### Directions
Each line holding the word "methoxybenzoyloxy" must appear in the answer, copied from the entries.

[Given data — start]

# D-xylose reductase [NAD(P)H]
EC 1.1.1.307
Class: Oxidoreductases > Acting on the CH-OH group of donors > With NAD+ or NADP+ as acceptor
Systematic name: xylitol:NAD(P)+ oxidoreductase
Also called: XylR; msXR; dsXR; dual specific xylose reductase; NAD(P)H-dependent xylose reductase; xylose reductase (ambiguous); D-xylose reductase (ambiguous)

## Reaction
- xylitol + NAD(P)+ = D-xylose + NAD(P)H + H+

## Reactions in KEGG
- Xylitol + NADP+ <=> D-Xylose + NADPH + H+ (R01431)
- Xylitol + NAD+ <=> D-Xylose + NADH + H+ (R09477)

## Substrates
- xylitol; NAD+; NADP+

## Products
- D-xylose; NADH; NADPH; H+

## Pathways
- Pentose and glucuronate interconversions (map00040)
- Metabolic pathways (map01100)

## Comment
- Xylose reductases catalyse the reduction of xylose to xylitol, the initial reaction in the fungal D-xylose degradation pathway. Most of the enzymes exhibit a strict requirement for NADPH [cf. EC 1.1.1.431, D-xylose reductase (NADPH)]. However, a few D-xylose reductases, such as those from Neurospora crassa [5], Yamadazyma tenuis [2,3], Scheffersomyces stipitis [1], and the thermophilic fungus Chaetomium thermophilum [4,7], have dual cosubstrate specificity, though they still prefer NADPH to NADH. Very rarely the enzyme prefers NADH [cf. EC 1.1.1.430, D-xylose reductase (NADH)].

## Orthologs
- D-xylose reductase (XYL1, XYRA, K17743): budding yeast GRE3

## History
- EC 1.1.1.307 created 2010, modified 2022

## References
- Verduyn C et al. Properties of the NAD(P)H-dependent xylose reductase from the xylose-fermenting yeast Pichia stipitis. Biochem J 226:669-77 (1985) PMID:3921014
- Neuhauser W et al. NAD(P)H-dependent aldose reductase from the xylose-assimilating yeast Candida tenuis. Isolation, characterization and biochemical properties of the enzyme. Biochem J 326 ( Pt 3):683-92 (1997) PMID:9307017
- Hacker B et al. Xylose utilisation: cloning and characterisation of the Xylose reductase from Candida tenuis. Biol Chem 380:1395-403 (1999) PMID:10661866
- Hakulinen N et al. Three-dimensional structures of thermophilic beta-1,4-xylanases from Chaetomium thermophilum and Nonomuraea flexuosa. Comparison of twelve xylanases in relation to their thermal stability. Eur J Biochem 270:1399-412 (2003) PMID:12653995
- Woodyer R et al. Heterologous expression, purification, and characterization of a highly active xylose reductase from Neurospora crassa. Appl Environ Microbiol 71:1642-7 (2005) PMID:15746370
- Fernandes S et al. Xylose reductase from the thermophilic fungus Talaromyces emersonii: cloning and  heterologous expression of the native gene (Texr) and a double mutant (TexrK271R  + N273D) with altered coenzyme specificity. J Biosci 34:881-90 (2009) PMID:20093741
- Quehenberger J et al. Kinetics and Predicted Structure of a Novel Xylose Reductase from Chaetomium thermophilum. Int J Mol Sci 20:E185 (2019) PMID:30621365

[Given data — finish]
[Given data — start]

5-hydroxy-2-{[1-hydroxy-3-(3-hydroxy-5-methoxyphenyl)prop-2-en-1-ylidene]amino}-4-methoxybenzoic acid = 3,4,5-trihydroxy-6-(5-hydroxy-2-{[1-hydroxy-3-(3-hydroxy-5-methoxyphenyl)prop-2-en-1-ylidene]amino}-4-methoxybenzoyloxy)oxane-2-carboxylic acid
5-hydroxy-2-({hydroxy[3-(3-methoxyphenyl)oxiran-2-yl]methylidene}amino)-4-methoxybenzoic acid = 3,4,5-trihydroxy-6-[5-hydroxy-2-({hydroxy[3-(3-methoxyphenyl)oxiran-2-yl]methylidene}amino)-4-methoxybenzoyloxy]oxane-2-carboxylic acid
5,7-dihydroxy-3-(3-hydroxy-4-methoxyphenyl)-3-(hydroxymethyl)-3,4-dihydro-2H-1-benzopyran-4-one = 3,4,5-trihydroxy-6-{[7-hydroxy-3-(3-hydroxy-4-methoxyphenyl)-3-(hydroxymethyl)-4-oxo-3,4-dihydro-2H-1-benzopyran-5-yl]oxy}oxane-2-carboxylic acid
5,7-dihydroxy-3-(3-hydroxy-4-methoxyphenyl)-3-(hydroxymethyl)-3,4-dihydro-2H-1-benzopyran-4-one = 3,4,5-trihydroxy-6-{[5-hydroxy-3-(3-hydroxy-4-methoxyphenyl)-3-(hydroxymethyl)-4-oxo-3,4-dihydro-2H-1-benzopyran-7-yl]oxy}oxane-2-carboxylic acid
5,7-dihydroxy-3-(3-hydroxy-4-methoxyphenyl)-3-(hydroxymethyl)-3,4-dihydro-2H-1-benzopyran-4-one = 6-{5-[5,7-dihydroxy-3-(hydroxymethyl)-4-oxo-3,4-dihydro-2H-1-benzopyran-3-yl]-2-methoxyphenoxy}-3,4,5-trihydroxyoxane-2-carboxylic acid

[Given data — finish]

### Task solution
5-hydroxy-2-{[1-hydroxy-3-(3-hydroxy-5-methoxyphenyl)prop-2-en-1-ylidene]amino}-4-methoxybenzoic acid = 3,4,5-trihydroxy-6-(5-hydroxy-2-{[1-hydroxy-3-(3-hydroxy-5-methoxyphenyl)prop-2-en-1-ylidene]amino}-4-methoxybenzoyloxy)oxane-2-carboxylic acid
5-hydroxy-2-({hydroxy[3-(3-methoxyphenyl)oxiran-2-yl]methylidene}amino)-4-methoxybenzoic acid = 3,4,5-trihydroxy-6-[5-hydroxy-2-({hydroxy[3-(3-methoxyphenyl)oxiran-2-yl]methylidene}amino)-4-methoxybenzoyloxy]oxane-2-carboxylic acid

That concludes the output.